## TO DO
Copy, exactly and without additions, every line in the records below from the one holding "L-ribulose-5-phosphate 3-epimerase |" through the one holding "Genes: IS105_RS15095, IS105_RS10095, 904781.3.1814_38.peg", both ends included.

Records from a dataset
────

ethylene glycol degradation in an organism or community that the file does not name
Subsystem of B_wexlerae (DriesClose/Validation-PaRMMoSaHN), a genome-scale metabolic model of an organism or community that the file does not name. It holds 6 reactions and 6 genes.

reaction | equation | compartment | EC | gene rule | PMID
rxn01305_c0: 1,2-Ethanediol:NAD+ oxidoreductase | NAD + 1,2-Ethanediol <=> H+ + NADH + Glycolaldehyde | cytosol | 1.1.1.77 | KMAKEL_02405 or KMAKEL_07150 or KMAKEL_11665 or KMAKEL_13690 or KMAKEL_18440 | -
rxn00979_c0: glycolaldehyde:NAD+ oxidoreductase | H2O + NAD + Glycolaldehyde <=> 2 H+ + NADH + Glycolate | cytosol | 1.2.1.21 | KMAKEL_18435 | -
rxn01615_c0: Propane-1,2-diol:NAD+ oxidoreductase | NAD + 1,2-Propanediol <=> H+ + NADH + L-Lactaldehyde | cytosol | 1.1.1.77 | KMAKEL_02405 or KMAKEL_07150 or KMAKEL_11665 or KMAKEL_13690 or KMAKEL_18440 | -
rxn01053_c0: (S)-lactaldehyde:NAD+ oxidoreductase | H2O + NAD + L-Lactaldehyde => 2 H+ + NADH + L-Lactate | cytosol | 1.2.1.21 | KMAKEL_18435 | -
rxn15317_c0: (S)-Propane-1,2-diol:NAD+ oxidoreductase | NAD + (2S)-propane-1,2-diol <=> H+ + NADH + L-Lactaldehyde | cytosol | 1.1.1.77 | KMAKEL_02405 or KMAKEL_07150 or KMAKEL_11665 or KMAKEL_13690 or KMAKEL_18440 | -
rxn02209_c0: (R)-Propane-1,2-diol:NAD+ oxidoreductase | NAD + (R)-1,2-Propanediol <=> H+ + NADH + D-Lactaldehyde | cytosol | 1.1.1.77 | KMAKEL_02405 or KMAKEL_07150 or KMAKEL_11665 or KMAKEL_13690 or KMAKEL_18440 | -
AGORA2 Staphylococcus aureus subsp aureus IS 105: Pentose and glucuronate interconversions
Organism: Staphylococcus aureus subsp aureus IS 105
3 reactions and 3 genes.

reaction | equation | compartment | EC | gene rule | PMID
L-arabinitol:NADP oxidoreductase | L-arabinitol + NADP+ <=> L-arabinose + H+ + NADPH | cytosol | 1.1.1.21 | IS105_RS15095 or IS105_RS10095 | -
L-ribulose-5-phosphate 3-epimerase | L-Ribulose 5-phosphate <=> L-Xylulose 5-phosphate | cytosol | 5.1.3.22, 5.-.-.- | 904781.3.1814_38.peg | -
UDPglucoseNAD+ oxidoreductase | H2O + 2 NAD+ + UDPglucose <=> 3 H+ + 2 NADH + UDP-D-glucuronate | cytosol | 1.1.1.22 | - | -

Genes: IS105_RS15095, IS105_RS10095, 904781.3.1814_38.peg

────

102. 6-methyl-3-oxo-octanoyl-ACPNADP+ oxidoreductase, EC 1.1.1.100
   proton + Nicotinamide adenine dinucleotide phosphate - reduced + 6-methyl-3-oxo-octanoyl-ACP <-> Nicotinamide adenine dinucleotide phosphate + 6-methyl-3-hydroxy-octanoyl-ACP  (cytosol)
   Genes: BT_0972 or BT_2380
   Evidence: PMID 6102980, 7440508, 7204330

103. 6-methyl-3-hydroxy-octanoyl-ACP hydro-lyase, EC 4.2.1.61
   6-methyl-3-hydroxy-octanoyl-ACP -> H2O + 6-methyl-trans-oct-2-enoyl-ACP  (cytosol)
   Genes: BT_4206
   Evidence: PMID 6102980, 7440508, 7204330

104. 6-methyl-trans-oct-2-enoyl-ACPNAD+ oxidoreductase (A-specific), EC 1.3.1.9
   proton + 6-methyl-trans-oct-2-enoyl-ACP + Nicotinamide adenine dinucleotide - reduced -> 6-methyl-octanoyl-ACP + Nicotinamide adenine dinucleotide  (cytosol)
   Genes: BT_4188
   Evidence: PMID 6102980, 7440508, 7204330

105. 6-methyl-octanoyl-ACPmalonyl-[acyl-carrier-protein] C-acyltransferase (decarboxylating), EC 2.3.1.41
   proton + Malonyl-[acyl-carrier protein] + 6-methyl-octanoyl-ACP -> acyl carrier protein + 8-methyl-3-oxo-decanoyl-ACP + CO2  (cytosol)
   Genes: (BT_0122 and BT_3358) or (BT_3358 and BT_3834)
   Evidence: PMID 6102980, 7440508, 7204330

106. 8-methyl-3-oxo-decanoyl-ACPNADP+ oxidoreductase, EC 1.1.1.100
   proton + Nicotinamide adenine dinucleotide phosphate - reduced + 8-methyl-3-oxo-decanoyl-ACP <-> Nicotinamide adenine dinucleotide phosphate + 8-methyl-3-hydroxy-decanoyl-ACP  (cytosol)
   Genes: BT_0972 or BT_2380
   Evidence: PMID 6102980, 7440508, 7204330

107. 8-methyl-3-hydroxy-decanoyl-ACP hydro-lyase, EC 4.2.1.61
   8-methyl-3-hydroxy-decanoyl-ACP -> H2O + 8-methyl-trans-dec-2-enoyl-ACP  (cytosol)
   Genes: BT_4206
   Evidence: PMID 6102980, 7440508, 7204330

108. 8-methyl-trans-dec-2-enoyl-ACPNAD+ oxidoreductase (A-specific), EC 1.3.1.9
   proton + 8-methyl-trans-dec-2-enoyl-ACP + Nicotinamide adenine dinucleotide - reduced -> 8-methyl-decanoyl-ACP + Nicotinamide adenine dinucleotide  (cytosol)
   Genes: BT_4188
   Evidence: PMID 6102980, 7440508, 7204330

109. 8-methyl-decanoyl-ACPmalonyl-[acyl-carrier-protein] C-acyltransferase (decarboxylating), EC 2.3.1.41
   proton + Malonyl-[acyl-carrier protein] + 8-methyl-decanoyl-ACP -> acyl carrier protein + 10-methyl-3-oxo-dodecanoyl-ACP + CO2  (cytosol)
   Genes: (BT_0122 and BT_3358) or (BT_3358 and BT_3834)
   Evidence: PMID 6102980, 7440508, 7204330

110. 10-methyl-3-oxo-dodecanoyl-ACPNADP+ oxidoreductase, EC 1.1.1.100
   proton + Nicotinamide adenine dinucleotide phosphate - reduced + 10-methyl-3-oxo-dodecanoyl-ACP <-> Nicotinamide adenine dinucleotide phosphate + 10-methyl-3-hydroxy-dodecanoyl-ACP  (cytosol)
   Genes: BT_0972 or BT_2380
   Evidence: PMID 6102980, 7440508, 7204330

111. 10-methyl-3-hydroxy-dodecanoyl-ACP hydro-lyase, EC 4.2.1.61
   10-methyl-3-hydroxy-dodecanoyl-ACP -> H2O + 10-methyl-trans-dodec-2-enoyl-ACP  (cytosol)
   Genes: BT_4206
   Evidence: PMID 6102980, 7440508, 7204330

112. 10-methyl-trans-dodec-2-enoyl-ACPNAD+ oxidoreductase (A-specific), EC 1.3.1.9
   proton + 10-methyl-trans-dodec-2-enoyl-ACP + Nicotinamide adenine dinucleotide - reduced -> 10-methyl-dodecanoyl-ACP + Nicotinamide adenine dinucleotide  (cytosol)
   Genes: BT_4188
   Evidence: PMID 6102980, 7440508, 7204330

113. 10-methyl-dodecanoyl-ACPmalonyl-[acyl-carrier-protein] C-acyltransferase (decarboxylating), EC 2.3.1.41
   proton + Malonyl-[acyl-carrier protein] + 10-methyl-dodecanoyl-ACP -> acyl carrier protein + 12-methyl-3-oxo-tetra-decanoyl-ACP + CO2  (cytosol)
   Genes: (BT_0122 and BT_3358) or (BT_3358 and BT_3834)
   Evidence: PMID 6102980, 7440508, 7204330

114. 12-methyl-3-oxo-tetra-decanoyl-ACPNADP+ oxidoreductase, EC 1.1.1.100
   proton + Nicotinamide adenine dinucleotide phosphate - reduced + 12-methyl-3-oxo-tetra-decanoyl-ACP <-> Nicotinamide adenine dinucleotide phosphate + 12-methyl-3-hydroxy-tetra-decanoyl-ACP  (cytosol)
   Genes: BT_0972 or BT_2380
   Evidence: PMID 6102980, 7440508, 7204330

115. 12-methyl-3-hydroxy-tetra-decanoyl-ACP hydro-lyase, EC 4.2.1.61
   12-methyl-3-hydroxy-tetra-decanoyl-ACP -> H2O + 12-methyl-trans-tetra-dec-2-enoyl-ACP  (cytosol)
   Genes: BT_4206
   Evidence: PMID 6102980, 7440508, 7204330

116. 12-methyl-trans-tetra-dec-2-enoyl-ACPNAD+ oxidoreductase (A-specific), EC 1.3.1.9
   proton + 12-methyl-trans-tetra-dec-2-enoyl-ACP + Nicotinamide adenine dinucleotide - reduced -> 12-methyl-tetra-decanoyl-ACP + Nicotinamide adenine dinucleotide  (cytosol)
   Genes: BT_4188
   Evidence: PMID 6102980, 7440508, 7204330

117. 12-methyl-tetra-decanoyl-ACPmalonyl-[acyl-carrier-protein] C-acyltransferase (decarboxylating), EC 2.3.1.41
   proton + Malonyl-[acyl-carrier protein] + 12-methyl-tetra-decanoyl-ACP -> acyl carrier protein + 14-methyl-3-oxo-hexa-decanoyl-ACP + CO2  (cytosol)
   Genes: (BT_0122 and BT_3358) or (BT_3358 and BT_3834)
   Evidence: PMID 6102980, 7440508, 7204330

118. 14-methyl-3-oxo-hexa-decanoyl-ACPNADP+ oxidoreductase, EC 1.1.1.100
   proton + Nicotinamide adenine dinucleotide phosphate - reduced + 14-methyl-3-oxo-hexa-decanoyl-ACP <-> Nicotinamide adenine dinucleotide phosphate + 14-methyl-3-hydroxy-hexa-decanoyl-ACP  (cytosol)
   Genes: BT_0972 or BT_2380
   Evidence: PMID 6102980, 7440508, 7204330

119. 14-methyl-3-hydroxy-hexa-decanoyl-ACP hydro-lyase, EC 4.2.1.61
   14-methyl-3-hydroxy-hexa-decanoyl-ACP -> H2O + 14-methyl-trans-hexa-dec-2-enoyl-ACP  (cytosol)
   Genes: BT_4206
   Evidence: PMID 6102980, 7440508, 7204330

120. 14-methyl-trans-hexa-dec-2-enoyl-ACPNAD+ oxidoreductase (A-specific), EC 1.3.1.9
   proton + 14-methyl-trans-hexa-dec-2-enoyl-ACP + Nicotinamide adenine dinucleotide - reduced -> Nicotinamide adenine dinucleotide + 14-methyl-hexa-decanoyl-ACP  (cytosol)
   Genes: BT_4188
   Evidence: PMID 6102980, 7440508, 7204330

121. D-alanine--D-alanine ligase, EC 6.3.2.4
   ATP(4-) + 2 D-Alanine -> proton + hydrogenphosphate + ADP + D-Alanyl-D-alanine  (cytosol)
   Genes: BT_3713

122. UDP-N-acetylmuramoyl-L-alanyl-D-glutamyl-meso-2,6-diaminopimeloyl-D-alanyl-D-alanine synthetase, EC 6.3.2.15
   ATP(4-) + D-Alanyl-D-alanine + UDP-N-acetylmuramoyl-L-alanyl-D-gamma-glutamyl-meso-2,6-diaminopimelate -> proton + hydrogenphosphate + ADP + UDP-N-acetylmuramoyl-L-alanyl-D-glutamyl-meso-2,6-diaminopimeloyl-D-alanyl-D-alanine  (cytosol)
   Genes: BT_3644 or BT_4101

────

## EXERCISE ANSWER
L-ribulose-5-phosphate 3-epimerase | L-Ribulose 5-phosphate <=> L-Xylulose 5-phosphate | cytosol | 5.1.3.22, 5.-.-.- | 904781.3.1814_38.peg | -
UDPglucoseNAD+ oxidoreductase | H2O + 2 NAD+ + UDPglucose <=> 3 H+ + 2 NADH + UDP-D-glucuronate | cytosol | 1.1.1.22 | - | -

Genes: IS105_RS15095, IS105_RS10095, 904781.3.1814_38.peg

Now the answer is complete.